Return the data that follows, keeping every word and mark unchanged.

(Data extract)

PE120abcpp: Phosphatidylethanolamine transport via ABC system (n-C12:0, periplasm) | ATP [cytosol] + H2O [cytosol] + Phosphatidylethanolamine (didodecanoyl, n-C12:0) [cytosol] => ADP [cytosol] + H+ [cytosol] + Phosphate [cytosol] + Phosphatidylethanolamine (didodecanoyl, n-C12:0) [periplasm] | several | - | WP_010661845.1 or WP_010665361.1 or WP_010665362.1 | -
PE140abcpp: Phosphatidylethanolamine transport via ABC system (n-C14:0, periplasm) | ATP [cytosol] + H2O [cytosol] + Phosphatidylethanolamine (ditetradecanoyl, n-C14:0) [cytosol] => ADP [cytosol] + H+ [cytosol] + Phosphate [cytosol] + Phosphatidylethanolamine (ditetradecanoyl, n-C14:0) [periplasm] | several | - | WP_010661845.1 or WP_010665362.1 | -
PE141abcpp: Phosphatidylethanolamine transport via ABC system (n-C14:1, periplasm) | ATP [cytosol] + H2O [cytosol] + Phosphatidylethanolamine (ditetradec-7-enoyl, n-C14:1) [cytosol] => ADP [cytosol] + H+ [cytosol] + Phosphate [cytosol] + Phosphatidylethanolamine (ditetradec-7-enoyl, n-C14:1) [periplasm] | several | - | WP_010661845.1 or WP_010665362.1 | -
PE160abcpp: Phosphatidylethanolamine transport via ABC system (n-C16:0, periplasm) | ATP [cytosol] + H2O [cytosol] + Phosphatidylethanolamine (dihexadecanoyl, n-C16:0) [cytosol] => ADP [cytosol] + H+ [cytosol] + Phosphate [cytosol] + Phosphatidylethanolamine (dihexadecanoyl, n-C16:0) [periplasm] | several | - | WP_010661845.1 or WP_010665361.1 or WP_010665362.1 | -
PE161abcpp: Phosphatidylethanolamine transport via ABC system (n-C16:1, periplasm) | ATP [cytosol] + H2O [cytosol] + Phosphatidylethanolamine (dihexadec-9enoyl, n-C16:1) [cytosol] => ADP [cytosol] + H+ [cytosol] + Phosphate [cytosol] + Phosphatidylethanolamine (dihexadec-9enoyl, n-C16:1) [periplasm] | several | - | WP_010661845.1 or WP_010665361.1 or WP_010665362.1 | -
PE180abcpp: Phosphatidylethanolamine transport via ABC system (n-C18:0, periplasm) | ATP [cytosol] + H2O [cytosol] + Phosphatidylethanolamine (dioctadecanoyl, n-C18:0) [cytosol] => ADP [cytosol] + H+ [cytosol] + Phosphate [cytosol] + Phosphatidylethanolamine (dioctadecanoyl, n-C18:0) [periplasm] | several | - | WP_010661845.1 or WP_010665361.1 or WP_010665362.1 | -
PE181abcpp: Phosphatidylethanolamine transport via ABC system (n-C18:1, periplasm) | ATP [cytosol] + H2O [cytosol] + Phosphatidylethanolamine (dioctadec-11-enoyl, n-C18:1) [cytosol] => ADP [cytosol] + H+ [cytosol] + Phosphate [cytosol] + Phosphatidylethanolamine (dioctadec-11-enoyl, n-C18:1) [periplasm] | several | - | WP_010661845.1 or WP_010665361.1 or WP_010665362.1 | -
IHPDCOATA: 15-methyl-hexa-decanoyl-ACP[acyl-carrier-protein] transferase | 15-methyl-hexa-decanoyl-ACP + Coenzyme A <-> acyl carrier protein + fa11coa, Iso-C17:0 CoA Isoheptadecanoyl-CoA | cytosol | 2.3.1.180 | ERR2221250.contigs.RAST.CDS.3547 or ERR2221250.contigs.RAST.CDS.437 | -
IPDCOATA: 13-methyl-tetra-decanoyl-ACP[acyl-carrier-protein] transferase | 13-methyl-tetra-decanoyl-ACP + Coenzyme A <-> acyl carrier protein + fa3coa,Iso-C15:0 CoA Isopentadecanoyl-CoA | cytosol | 2.3.1.180 | ERR2221250.contigs.RAST.CDS.3547 or ERR2221250.contigs.RAST.CDS.437 | -
ITDCOATA: 12-methyl-tridecanoyl-ACP[acyl-carrier-protein] transferase | 12-methyl-tridecanoyl-ACP + Coenzyme A <-> acyl carrier protein + fa1coa,Iso-C14:0 CoA Isotetradecanoyl-CoA | cytosol | 2.3.1.180 | ERR2221250.contigs.RAST.CDS.3547 or ERR2221250.contigs.RAST.CDS.437 | -
IVCOATA: 3-methylbutanoyl-CoA[acyl-carrier-protein] transferase | acyl carrier protein + Isovaleryl-CoA <-> 3-methylbutanoyl-ACP,isovaleryl-ACP + Coenzyme A | cytosol | 2.3.1.180 | ERR2221250.contigs.RAST.CDS.437 or ERR2221250.contigs.RAST.CDS.3547 | -
PMTCOATA: hexadecanoyl-ACP[acyl-carrier-protein] transferase | Coenzyme A + Palmitoyl-ACP (n-C16:0ACP) <-> acyl carrier protein + Palmitoyl-CoA (n-C16:0CoA) | cytosol | 2.3.1.180 | ERR2221250.contigs.RAST.CDS.3547 or ERR2221250.contigs.RAST.CDS.437 | -
STCOATA: stearyl-ACP[acyl-carrier-protein] transferase | Coenzyme A + Octadecanoyl-ACP (n-C18:0ACP) <-> acyl carrier protein + Stearoyl-CoA (n-C18:0CoA) | cytosol | 2.3.1.180 | ERR2221250.contigs.RAST.CDS.437 or ERR2221250.contigs.RAST.CDS.3547 | -
TDCOATA: tetradecanoyl-ACP[acyl-carrier-protein] transferase | Coenzyme A + Myristoyl-ACP (n-C14:0ACP) <-> acyl carrier protein + Tetradecanoyl-CoA (n-C14:0CoA) | cytosol | 2.3.1.180 | ERR2221250.contigs.RAST.CDS.437 or ERR2221250.contigs.RAST.CDS.3547 | -
ACOAAGPAT140: myristoyl-1-acylglycerol-3-phosphate O-acyltransferase | 1-tetradecanoyl-sn-glycerol 3-phosphate + Tetradecanoyl-CoA (n-C14:0CoA) -> Coenzyme A + 1,2-ditetradecanoyl-sn-glycerol 3-phosphate | cytosol | 2.3.1.51 | ERR2221250.contigs.RAST.CDS.4520 | -
DASYN140: CDP-diacylglycerol synthetase (n-C14:0) | CTP + proton + 1,2-ditetradecanoyl-sn-glycerol 3-phosphate -> CDP-1,2-ditetradecanoylglycerol + Diphosphate | cytosol | 2.7.7.41 | ERR2221250.contigs.RAST.CDS.3335 or ERR2221250.contigs.RAST.CDS.1717 or ERR2221250.contigs.RAST.CDS.3336 | -
MapMan bin: Secondary metabolism > phenolics > p-coumaroyl-CoA biosynthesis > p-coumarate:CoA ligase (4CL)
Species: Helianthus annuus
Database: MapMan bin assignment (PLAZA 5.0)
Identifier: 9.2.1.3
Parent terms: is a Secondary metabolism > phenolics > p-coumaroyl-CoA biosynthesis

Genes assigned to this bin (3):
- HanXRQChr05g0157551
- HanXRQChr14g0462971
- HanXRQChr09g0274301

(End Data extract)

## Result
PE120abcpp: Phosphatidylethanolamine transport via ABC system (n-C12:0, periplasm) | ATP [cytosol] + H2O [cytosol] + Phosphatidylethanolamine (didodecanoyl, n-C12:0) [cytosol] => ADP [cytosol] + H+ [cytosol] + Phosphate [cytosol] + Phosphatidylethanolamine (didodecanoyl, n-C12:0) [periplasm] | several | - | WP_010661845.1 or WP_010665361.1 or WP_010665362.1 | -
PE140abcpp: Phosphatidylethanolamine transport via ABC system (n-C14:0, periplasm) | ATP [cytosol] + H2O [cytosol] + Phosphatidylethanolamine (ditetradecanoyl, n-C14:0) [cytosol] => ADP [cytosol] + H+ [cytosol] + Phosphate [cytosol] + Phosphatidylethanolamine (ditetradecanoyl, n-C14:0) [periplasm] | several | - | WP_010661845.1 or WP_010665362.1 | -
PE141abcpp: Phosphatidylethanolamine transport via ABC system (n-C14:1, periplasm) | ATP [cytosol] + H2O [cytosol] + Phosphatidylethanolamine (ditetradec-7-enoyl, n-C14:1) [cytosol] => ADP [cytosol] + H+ [cytosol] + Phosphate [cytosol] + Phosphatidylethanolamine (ditetradec-7-enoyl, n-C14:1) [periplasm] | several | - | WP_010661845.1 or WP_010665362.1 | -
PE160abcpp: Phosphatidylethanolamine transport via ABC system (n-C16:0, periplasm) | ATP [cytosol] + H2O [cytosol] + Phosphatidylethanolamine (dihexadecanoyl, n-C16:0) [cytosol] => ADP [cytosol] + H+ [cytosol] + Phosphate [cytosol] + Phosphatidylethanolamine (dihexadecanoyl, n-C16:0) [periplasm] | several | - | WP_010661845.1 or WP_010665361.1 or WP_010665362.1 | -
PE161abcpp: Phosphatidylethanolamine transport via ABC system (n-C16:1, periplasm) | ATP [cytosol] + H2O [cytosol] + Phosphatidylethanolamine (dihexadec-9enoyl, n-C16:1) [cytosol] => ADP [cytosol] + H+ [cytosol] + Phosphate [cytosol] + Phosphatidylethanolamine (dihexadec-9enoyl, n-C16:1) [periplasm] | several | - | WP_010661845.1 or WP_010665361.1 or WP_010665362.1 | -
PE180abcpp: Phosphatidylethanolamine transport via ABC system (n-C18:0, periplasm) | ATP [cytosol] + H2O [cytosol] + Phosphatidylethanolamine (dioctadecanoyl, n-C18:0) [cytosol] => ADP [cytosol] + H+ [cytosol] + Phosphate [cytosol] + Phosphatidylethanolamine (dioctadecanoyl, n-C18:0) [periplasm] | several | - | WP_010661845.1 or WP_010665361.1 or WP_010665362.1 | -
PE181abcpp: Phosphatidylethanolamine transport via ABC system (n-C18:1, periplasm) | ATP [cytosol] + H2O [cytosol] + Phosphatidylethanolamine (dioctadec-11-enoyl, n-C18:1) [cytosol] => ADP [cytosol] + H+ [cytosol] + Phosphate [cytosol] + Phosphatidylethanolamine (dioctadec-11-enoyl, n-C18:1) [periplasm] | several | - | WP_010661845.1 or WP_010665361.1 or WP_010665362.1 | -
IHPDCOATA: 15-methyl-hexa-decanoyl-ACP[acyl-carrier-protein] transferase | 15-methyl-hexa-decanoyl-ACP + Coenzyme A <-> acyl carrier protein + fa11coa, Iso-C17:0 CoA Isoheptadecanoyl-CoA | cytosol | 2.3.1.180 | ERR2221250.contigs.RAST.CDS.3547 or ERR2221250.contigs.RAST.CDS.437 | -
IPDCOATA: 13-methyl-tetra-decanoyl-ACP[acyl-carrier-protein] transferase | 13-methyl-tetra-decanoyl-ACP + Coenzyme A <-> acyl carrier protein + fa3coa,Iso-C15:0 CoA Isopentadecanoyl-CoA | cytosol | 2.3.1.180 | ERR2221250.contigs.RAST.CDS.3547 or ERR2221250.contigs.RAST.CDS.437 | -
ITDCOATA: 12-methyl-tridecanoyl-ACP[acyl-carrier-protein] transferase | 12-methyl-tridecanoyl-ACP + Coenzyme A <-> acyl carrier protein + fa1coa,Iso-C14:0 CoA Isotetradecanoyl-CoA | cytosol | 2.3.1.180 | ERR2221250.contigs.RAST.CDS.3547 or ERR2221250.contigs.RAST.CDS.437 | -
IVCOATA: 3-methylbutanoyl-CoA[acyl-carrier-protein] transferase | acyl carrier protein + Isovaleryl-CoA <-> 3-methylbutanoyl-ACP,isovaleryl-ACP + Coenzyme A | cytosol | 2.3.1.180 | ERR2221250.contigs.RAST.CDS.437 or ERR2221250.contigs.RAST.CDS.3547 | -
PMTCOATA: hexadecanoyl-ACP[acyl-carrier-protein] transferase | Coenzyme A + Palmitoyl-ACP (n-C16:0ACP) <-> acyl carrier protein + Palmitoyl-CoA (n-C16:0CoA) | cytosol | 2.3.1.180 | ERR2221250.contigs.RAST.CDS.3547 or ERR2221250.contigs.RAST.CDS.437 | -
STCOATA: stearyl-ACP[acyl-carrier-protein] transferase | Coenzyme A + Octadecanoyl-ACP (n-C18:0ACP) <-> acyl carrier protein + Stearoyl-CoA (n-C18:0CoA) | cytosol | 2.3.1.180 | ERR2221250.contigs.RAST.CDS.437 or ERR2221250.contigs.RAST.CDS.3547 | -
TDCOATA: tetradecanoyl-ACP[acyl-carrier-protein] transferase | Coenzyme A + Myristoyl-ACP (n-C14:0ACP) <-> acyl carrier protein + Tetradecanoyl-CoA (n-C14:0CoA) | cytosol | 2.3.1.180 | ERR2221250.contigs.RAST.CDS.437 or ERR2221250.contigs.RAST.CDS.3547 | -
ACOAAGPAT140: myristoyl-1-acylglycerol-3-phosphate O-acyltransferase | 1-tetradecanoyl-sn-glycerol 3-phosphate + Tetradecanoyl-CoA (n-C14:0CoA) -> Coenzyme A + 1,2-ditetradecanoyl-sn-glycerol 3-phosphate | cytosol | 2.3.1.51 | ERR2221250.contigs.RAST.CDS.4520 | -
DASYN140: CDP-diacylglycerol synthetase (n-C14:0) | CTP + proton + 1,2-ditetradecanoyl-sn-glycerol 3-phosphate -> CDP-1,2-ditetradecanoylglycerol + Diphosphate | cytosol | 2.7.7.41 | ERR2221250.contigs.RAST.CDS.3335 or ERR2221250.contigs.RAST.CDS.1717 or ERR2221250.contigs.RAST.CDS.3336 | -
MapMan bin: Secondary metabolism > phenolics > p-coumaroyl-CoA biosynthesis > p-coumarate:CoA ligase (4CL)
Species: Helianthus annuus
Database: MapMan bin assignment (PLAZA 5.0)
Identifier: 9.2.1.3
Parent terms: is a Secondary metabolism > phenolics > p-coumaroyl-CoA biosynthesis

Genes assigned to this bin (3):
- HanXRQChr05g0157551
- HanXRQChr14g0462971
- HanXRQChr09g0274301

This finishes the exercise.